▶ ASSIGNMENT
After finding the line containing "8. alpha-carotene,reduced ferredoxin" below, please output that line and each following one through the line containing "11. alpha-carotene,reduced ferredoxin", exactly as written.

[[ INFORMATION GIVEN, beginning ]]

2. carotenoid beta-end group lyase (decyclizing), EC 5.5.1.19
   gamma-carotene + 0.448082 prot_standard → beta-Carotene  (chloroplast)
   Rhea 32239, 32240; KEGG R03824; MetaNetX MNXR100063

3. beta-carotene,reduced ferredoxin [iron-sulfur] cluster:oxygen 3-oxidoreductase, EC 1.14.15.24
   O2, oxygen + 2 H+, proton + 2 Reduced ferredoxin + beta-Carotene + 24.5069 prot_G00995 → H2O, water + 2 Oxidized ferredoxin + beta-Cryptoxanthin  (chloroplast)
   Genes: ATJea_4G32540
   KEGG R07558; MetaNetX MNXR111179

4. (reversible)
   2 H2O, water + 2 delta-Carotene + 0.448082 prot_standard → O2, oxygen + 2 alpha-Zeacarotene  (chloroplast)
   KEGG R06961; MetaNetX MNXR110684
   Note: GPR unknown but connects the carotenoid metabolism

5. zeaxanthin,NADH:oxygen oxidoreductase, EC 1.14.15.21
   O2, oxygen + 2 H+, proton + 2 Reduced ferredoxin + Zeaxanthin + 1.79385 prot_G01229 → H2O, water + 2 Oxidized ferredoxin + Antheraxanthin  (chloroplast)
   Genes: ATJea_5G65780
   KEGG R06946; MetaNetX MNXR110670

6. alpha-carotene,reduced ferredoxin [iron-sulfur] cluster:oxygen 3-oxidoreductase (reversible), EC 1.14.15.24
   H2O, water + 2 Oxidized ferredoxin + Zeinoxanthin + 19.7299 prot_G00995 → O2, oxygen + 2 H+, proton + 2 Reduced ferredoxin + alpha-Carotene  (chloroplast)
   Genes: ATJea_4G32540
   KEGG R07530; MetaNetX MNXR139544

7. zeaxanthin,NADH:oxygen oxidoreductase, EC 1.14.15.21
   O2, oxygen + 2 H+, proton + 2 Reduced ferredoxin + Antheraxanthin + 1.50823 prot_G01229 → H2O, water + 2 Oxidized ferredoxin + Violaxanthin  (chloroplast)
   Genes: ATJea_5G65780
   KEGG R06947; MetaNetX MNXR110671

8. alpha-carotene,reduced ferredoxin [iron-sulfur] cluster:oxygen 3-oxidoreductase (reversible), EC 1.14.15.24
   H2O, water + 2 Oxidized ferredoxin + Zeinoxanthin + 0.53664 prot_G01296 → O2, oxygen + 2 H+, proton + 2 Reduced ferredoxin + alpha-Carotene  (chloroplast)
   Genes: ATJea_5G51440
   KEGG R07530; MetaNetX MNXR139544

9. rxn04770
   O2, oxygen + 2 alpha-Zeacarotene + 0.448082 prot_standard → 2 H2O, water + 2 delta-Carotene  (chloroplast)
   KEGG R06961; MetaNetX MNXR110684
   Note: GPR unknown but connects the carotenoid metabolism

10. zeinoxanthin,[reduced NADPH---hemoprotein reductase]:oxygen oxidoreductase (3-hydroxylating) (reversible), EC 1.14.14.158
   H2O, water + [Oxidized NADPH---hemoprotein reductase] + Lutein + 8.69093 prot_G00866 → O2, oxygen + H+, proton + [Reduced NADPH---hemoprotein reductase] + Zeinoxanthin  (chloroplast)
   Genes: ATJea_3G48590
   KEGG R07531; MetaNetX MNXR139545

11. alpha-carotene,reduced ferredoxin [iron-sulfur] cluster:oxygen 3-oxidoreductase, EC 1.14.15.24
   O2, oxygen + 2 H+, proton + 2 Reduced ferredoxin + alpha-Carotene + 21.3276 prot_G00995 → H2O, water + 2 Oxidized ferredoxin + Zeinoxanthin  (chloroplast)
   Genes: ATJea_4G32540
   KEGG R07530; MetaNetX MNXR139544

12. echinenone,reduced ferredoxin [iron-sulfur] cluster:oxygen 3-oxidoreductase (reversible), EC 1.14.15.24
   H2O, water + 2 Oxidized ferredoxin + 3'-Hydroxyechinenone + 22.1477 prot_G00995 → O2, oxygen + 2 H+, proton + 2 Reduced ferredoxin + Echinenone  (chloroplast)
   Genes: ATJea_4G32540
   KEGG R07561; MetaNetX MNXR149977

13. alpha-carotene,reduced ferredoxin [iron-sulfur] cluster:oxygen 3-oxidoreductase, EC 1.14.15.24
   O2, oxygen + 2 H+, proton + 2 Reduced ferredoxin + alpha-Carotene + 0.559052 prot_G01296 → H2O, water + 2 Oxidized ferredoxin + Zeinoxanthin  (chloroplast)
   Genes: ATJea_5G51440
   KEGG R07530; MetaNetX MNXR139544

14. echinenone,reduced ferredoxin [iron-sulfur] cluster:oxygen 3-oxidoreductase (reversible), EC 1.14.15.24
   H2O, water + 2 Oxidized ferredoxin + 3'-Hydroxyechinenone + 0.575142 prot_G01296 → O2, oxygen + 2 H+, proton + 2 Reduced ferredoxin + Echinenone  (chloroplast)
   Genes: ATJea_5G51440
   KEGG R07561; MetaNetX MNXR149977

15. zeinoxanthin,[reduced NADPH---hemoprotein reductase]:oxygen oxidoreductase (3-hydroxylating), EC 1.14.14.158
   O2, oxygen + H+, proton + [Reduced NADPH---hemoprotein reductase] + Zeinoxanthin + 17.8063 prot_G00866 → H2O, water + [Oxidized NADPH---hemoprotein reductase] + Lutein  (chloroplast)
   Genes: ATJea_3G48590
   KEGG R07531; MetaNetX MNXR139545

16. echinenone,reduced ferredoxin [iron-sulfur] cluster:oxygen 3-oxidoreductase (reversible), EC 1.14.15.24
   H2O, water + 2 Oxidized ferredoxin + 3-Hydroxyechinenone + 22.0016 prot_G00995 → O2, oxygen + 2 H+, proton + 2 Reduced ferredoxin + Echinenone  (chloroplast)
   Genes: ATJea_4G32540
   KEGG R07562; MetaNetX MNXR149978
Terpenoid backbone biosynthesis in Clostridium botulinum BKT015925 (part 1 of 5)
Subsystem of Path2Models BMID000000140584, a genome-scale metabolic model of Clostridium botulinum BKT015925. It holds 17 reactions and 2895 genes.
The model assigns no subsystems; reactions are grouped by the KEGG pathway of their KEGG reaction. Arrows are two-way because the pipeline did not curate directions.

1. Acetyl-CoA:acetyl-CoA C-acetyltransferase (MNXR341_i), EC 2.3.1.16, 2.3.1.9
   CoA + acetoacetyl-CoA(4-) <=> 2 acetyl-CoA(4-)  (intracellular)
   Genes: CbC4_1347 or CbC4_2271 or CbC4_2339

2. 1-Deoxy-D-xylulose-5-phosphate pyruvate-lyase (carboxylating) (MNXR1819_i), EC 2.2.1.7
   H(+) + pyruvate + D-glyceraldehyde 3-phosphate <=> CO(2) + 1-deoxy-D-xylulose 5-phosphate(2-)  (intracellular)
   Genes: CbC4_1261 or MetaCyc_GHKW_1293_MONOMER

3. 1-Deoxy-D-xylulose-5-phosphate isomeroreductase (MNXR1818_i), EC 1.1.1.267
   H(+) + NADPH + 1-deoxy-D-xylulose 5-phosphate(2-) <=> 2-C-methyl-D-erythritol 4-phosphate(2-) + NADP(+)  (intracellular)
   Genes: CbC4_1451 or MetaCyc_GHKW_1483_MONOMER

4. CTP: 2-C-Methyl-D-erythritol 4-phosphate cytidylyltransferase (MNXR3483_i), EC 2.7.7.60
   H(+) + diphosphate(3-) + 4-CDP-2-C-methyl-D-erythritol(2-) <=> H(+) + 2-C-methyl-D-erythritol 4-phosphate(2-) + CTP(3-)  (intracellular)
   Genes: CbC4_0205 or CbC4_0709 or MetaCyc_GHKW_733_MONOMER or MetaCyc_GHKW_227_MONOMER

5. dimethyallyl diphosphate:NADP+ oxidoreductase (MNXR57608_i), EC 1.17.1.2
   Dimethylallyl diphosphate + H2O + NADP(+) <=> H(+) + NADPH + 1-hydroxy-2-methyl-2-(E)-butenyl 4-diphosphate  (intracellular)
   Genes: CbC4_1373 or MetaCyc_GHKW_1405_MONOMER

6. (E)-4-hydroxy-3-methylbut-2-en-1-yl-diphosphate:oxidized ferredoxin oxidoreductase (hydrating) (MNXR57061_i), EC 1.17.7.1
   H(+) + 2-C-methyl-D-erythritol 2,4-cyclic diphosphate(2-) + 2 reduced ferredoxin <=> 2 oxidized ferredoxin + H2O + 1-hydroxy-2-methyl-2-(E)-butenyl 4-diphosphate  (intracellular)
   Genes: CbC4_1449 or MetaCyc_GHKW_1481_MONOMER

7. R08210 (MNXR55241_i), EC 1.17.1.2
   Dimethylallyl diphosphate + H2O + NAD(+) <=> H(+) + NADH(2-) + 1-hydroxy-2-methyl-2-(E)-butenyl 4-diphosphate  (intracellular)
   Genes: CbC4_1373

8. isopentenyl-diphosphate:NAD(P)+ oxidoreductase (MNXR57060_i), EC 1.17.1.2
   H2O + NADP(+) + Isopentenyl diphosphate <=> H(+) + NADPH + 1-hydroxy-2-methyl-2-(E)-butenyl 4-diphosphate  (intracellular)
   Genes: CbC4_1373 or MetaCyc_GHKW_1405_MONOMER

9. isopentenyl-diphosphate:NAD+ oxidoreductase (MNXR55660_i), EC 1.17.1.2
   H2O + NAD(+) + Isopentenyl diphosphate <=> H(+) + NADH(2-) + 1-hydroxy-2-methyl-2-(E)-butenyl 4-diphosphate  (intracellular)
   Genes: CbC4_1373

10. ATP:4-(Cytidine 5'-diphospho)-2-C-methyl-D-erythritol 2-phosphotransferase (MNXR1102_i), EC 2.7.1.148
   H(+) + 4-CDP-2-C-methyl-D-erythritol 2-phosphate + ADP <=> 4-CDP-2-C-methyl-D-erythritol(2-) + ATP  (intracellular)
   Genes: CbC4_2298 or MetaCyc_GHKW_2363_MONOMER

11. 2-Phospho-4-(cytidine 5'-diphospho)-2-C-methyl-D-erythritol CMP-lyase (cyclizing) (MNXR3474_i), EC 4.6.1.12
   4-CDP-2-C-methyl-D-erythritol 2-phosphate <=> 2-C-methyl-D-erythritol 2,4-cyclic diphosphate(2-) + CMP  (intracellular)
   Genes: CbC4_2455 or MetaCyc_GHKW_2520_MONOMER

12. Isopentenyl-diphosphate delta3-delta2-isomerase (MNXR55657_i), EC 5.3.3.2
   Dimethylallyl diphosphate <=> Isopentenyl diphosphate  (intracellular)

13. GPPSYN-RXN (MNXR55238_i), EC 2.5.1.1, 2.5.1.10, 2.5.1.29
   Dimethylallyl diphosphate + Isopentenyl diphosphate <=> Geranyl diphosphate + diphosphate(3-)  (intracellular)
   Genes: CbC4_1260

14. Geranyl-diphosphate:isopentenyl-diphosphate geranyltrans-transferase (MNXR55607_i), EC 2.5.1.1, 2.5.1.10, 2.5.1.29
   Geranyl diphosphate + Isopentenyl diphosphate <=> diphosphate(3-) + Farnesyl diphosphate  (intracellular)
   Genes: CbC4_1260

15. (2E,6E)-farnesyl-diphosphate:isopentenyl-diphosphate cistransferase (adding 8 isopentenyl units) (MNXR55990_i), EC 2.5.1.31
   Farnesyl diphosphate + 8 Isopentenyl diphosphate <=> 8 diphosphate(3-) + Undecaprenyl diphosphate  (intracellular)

[[ INFORMATION GIVEN, end ]]

▶ RESULT OF THE EXERCISE
8. alpha-carotene,reduced ferredoxin [iron-sulfur] cluster:oxygen 3-oxidoreductase (reversible), EC 1.14.15.24
   H2O, water + 2 Oxidized ferredoxin + Zeinoxanthin + 0.53664 prot_G01296 → O2, oxygen + 2 H+, proton + 2 Reduced ferredoxin + alpha-Carotene  (chloroplast)
   Genes: ATJea_5G51440
   KEGG R07530; MetaNetX MNXR139544

9. rxn04770
   O2, oxygen + 2 alpha-Zeacarotene + 0.448082 prot_standard → 2 H2O, water + 2 delta-Carotene  (chloroplast)
   KEGG R06961; MetaNetX MNXR110684
   Note: GPR unknown but connects the carotenoid metabolism

10. zeinoxanthin,[reduced NADPH---hemoprotein reductase]:oxygen oxidoreductase (3-hydroxylating) (reversible), EC 1.14.14.158
   H2O, water + [Oxidized NADPH---hemoprotein reductase] + Lutein + 8.69093 prot_G00866 → O2, oxygen + H+, proton + [Reduced NADPH---hemoprotein reductase] + Zeinoxanthin  (chloroplast)
   Genes: ATJea_3G48590
   KEGG R07531; MetaNetX MNXR139545

11. alpha-carotene,reduced ferredoxin [iron-sulfur] cluster:oxygen 3-oxidoreductase, EC 1.14.15.24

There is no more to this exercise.